Buckman Applies to Plaintiffs’ Defense to the “Clear Evidence” Standard:
As an additional argument to rebut Defendants’ preemption defense, Plaintiffs alleged the existence of new safety information related to pancreatic cancer risk that Defendants withheld, misrepresented or underrepresented to the FDA. Id. at 29. And because the FDA has not considered this information, Plaintiffs argued that Defendants could not establish preemption. Id. But the Court rejected this argument under Buckman v. Plaintiffs’ Legal Committee, 531 US 341 (2001) (holding that fraud-on-the-FDA state law claims were preempted as they “inevitably conflict with the FDA’s responsibility to police fraud.”)

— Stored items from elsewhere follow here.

412. 1,2-bis(4-hydroxy-3-methoxyphenyl)ethylene:oxygen oxidoreductase (alpha-beta-bond-cleaving), EC 1.13.11.43
   dioxygen + 3,3'-dimethoxystilbene-4,4'-diol <-> 2 vanillin  (intracellular)
   Genes: MetaCyc_GCDQ_1344_MONOMER

413. MNXR22215_i
   2 Fe(2+) + 2 dioxygen <-> 2 Fe(3+) + 2 superoxide  (intracellular)

414. MNXR62621_i
   H(+) + Fe(2+) + hydrogen peroxide <-> Fe(3+) + H2O + hydroxyl  (intracellular)

415. MNXR62372_i
   H(+) + 8-oxo-dGTP <-> dGTP(3-) + hydroxyl  (intracellular)

416. MNXR62371_i
   H(+) + 8-oxo-GTP <-> GTP + hydroxyl  (intracellular)

417. MNXR24366_i
   H2O + dGTP(3-) + an oxidized flavodoxin <-> a reduced flavodoxin + GTP  (intracellular)

418. RXN-13991
   a 7,8-dihydroxy-long-chain acyl-[acp]: + dioxygen + a reduced flavodoxin <-> 7-oxoheptanoyl-[acyl-carrier-protein]: + an n-alkanal + 2 H2O + an oxidized flavodoxin  (intracellular)

419. RXN-13834
   acyl-[acyl-carrier protein] + 2 a reduced flavodoxin + 3 dioxygen <-> a pimelyl-[acp] + an n-alkanal + 2 an oxidized flavodoxin + 3 H2O + H(+)  (intracellular)

420. RXN-13836
   a 7-hydroxy-long-chain acyl-[acp]: + a reduced flavodoxin + dioxygen <-> a 7,8-dihydroxy-long-chain acyl-[acp]: + an oxidized flavodoxin + H2O  (intracellular)

421. RXN-13835
   acyl-[acyl-carrier protein] + a reduced flavodoxin + dioxygen <-> a 7-hydroxy-long-chain acyl-[acp]: + an oxidized flavodoxin + H2O  (intracellular)

422. MNXR24365_i
   H2O + dATP + an oxidized flavodoxin <-> ATP + a reduced flavodoxin  (intracellular)

423. superoxide:superoxide oxidoreductase, EC 1.15.1.1
   2 H(+) + 2 superoxide <-> hydrogen peroxide + dioxygen  (intracellular)
   Genes: MetaCyc_GCDQ_750_MONOMER

424. MNXR61914_i, EC 1.9.3.1
   2 H2O + 4 ferricytochrome c <-> 4 a reduced c-type cytochrome + dioxygen  (intracellular)
   Genes: MetaCyc_GCDQ_1539_MONOMER or MetaCyc_GCDQ_1540_MONOMER or MetaCyc_GCDQ_1541_MONOMER or MetaCyc_GCDQ_2382_MONOMER

425. MNXR61450_i, EC 1.11.1.15
   [protein]-disulfide + H2O + a primary alcohol <-> alkyl hydroperoxide + 2 peptidyl-cysteine  (intracellular)
   Genes: MetaCyc_GCDQ_1842_MONOMER

426. MNXR5040_i, EC 1.11.1.16
   thioredoxin + hydrogen peroxide <-> thioredoxin disulfide + 2 H2O  (intracellular)
   Genes: MetaCyc_GCDQ_1842_MONOMER

427. MNXR61739_i, EC 3.4.11.1, 3.4.11.14, 3.4.11.16, 3.4.11.9, 3.4.16.5, 3.4.17.1, 3.4.17.18, 3.4.17.19
   H2O + a peptide <-> an L-amino acid + a peptide  (intracellular)
   Genes: MetaCyc_GCDQ_1462_MONOMER or MetaCyc_GCDQ_423_MONOMER or MetaCyc_GCDQ_367_MONOMER

428. MNXR61958_i, EC 2.3.2.2
   5-L-glutamyl amino acid + a peptide <-> a (5-L-glutamyl)-L-peptide + an L-amino acid  (intracellular)
   Genes: MetaCyc_GCDQ_1354_MONOMER

429. MNXR61741_i, EC 3.4.11.-, 3.4.11.13, 3.4.11.22, 3.4.11.23
   H2O + protein polypeptide chain <-> an L-amino acid + a peptide  (intracellular)
   Genes: MetaCyc_GCDQ_423_MONOMER

430. MNXR61783_i, EC 3.4.21.83, 3.4.24.16, 3.4.24.70
   oligopeptide <-> a peptide  (intracellular)
   Genes: MetaCyc_GCDQ_2439_MONOMER or MetaCyc_GCDQ_457_MONOMER or MetaCyc_GCDQ_961_MONOMER or MetaCyc_GCDQ_1062_MONOMER or MetaCyc_GCDQ_2234_MONOMER

431. MNXR61786_i, EC 3.4.21.89
   H2O + a peptide with a leader sequence <-> a leader sequence + a peptide  (intracellular)
   Genes: MetaCyc_GCDQ_1056_MONOMER or MetaCyc_GCDQ_1065_MONOMER

432. MNXR61807_i, EC 3.4.24.-, 3.4.24.55, 3.4.24.76, 3.4.24.77
   H2O + protein polypeptide chain <-> a peptide  (intracellular)
   Genes: MetaCyc_GCDQ_457_MONOMER or MetaCyc_GCDQ_961_MONOMER or MetaCyc_GCDQ_1062_MONOMER or MetaCyc_GCDQ_2234_MONOMER

433. MNXR61742_i, EC 3.4.11.15, 3.4.11.20, 3.4.11.21, 3.4.11.3, 3.4.11.6, 3.4.18.1, 3.4.21.-, 3.4.21.1, 3.4.21.10, 3.4.21.100, 3.4.21.102, 3.4.21.103, 3.4.21.106, 3.4.21.107, 3.4.21.108, 3.4.21.109, 3.4.21.112, 3.4.21.117, 3.4.21.118, 3.4.21.12, 3.4.21.19, 3.4.21.2, 3.4.21.20, 3.4.21.25, 3.4.21.26, 3.4.21.3, 3.4.21.34, 3.4.21.35, 3.4.21.36, 3.4.21.37, 3.4.21.39, 3.4.21.4, 3.4.21.48, 3.4.21.49, 3.4.21.50, 3.4.21.53, 3.4.21.57, 3.4.21.59, 3.4.21.61, 3.4.21.62, 3.4.21.63, 3.4.21.64, 3.4.21.65, 3.4.21.66, 3.4.21.67, 3.4.21.70, 3.4.21.71, 3.4.21.76, 3.4.21.78, 3.4.21.79, 3.4.21.80, 3.4.21.81, 3.4.21.82, 3.4.21.90, 3.4.21.91, 3.4.21.92, 3.4.21.93, 3.4.21.94, 3.4.21.96, 3.4.21.97, 3.4.21.99, 3.4.22.1, 3.4.22.10, 3.4.22.15, 3.4.22.16, 3.4.22.2, 3.4.22.25, 3.4.22.27, 3.4.22.3, 3.4.22.30, 3.4.22.31, 3.4.22.32, 3.4.22.33, 3.4.22.34, 3.4.22.35, 3.4.22.37, 3.4.22.38, 3.4.22.39, 3.4.22.41, 3.4.22.42, 3.4.22.43, 3.4.22.44, 3.4.22.46, 3.4.22.47, 3.4.22.48, 3.4.22.50, 3.4.22.51, 3.4.22.52, 3.4.22.6, 3.4.22.67, 3.4.22.7, 3.4.22.8, 3.4.23.1, 3.4.23.12, 3.4.23.16, 3.4.23.18, 3.4.23.19, 3.4.23.2, 3.4.23.20, 3.4.23.21, 3.4.23.22, 3.4.23.23, 3.4.23.24, 3.4.23.25, 3.4.23.26, 3.4.23.28, 3.4.23.29, 3.4.23.3, 3.4.23.30, 3.4.23.31, 3.4.23.32, 3.4.23.34, 3.4.23.40, 3.4.23.41, 3.4.23.42, 3.4.23.44, 3.4.23.47, 3.4.23.49, 3.4.23.5, 3.4.24.1, 3.4.24.11, 3.4.24.12, 3.4.24.15, 3.4.24.17, 3.4.24.18, 3.4.24.20, 3.4.24.21, 3.4.24.22, 3.4.24.23, 3.4.24.24, 3.4.24.25, 3.4.24.26, 3.4.24.27, 3.4.24.28, 3.4.24.29, 3.4.24.30, 3.4.24.31, 3.4.24.33, 3.4.24.34, 3.4.24.35, 3.4.24.36, 3.4.24.37, 3.4.24.38, 3.4.24.39, 3.4.24.40, 3.4.24.41, 3.4.24.42, 3.4.24.43, 3.4.24.44, 3.4.24.45, 3.4.24.46, 3.4.24.47, 3.4.24.48, 3.4.24.49, 3.4.24.50, 3.4.24.51, 3.4.24.52, 3.4.24.53, 3.4.24.54, 3.4.24.6, 3.4.24.60, 3.4.24.61, 3.4.24.62, 3.4.24.63, 3.4.24.65, 3.4.24.66, 3.4.24.67, 3.4.24.69, 3.4.24.72, 3.4.24.73, 3.4.24.74, 3.4.24.78, 3.4.24.81, 3.4.24.83, 3.4.24.85, 3.4.25.1, 5.3.4.1
   protein polypeptide chain <-> a peptide  (intracellular)
   Genes: MetaCyc_GCDQ_457_MONOMER or MetaCyc_GCDQ_961_MONOMER or MetaCyc_GCDQ_1062_MONOMER or MetaCyc_GCDQ_2234_MONOMER or MetaCyc_GCDQ_1281_MONOMER or MetaCyc_GCDQ_1615_MONOMER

The MDL Judge observed that while Buckman is inapplicable to whether Plaintiffs’ state law failure to warn claims are preempted, Buckman is implicated by Plaintiffs’ fraud-on-the FDA defense to the “clear evidence” standard: “The Court maintains its earlier position that such arguments are preempted to the extent they are based on Defendants failure to comply with FDA reporting requirements.” Id. at 31.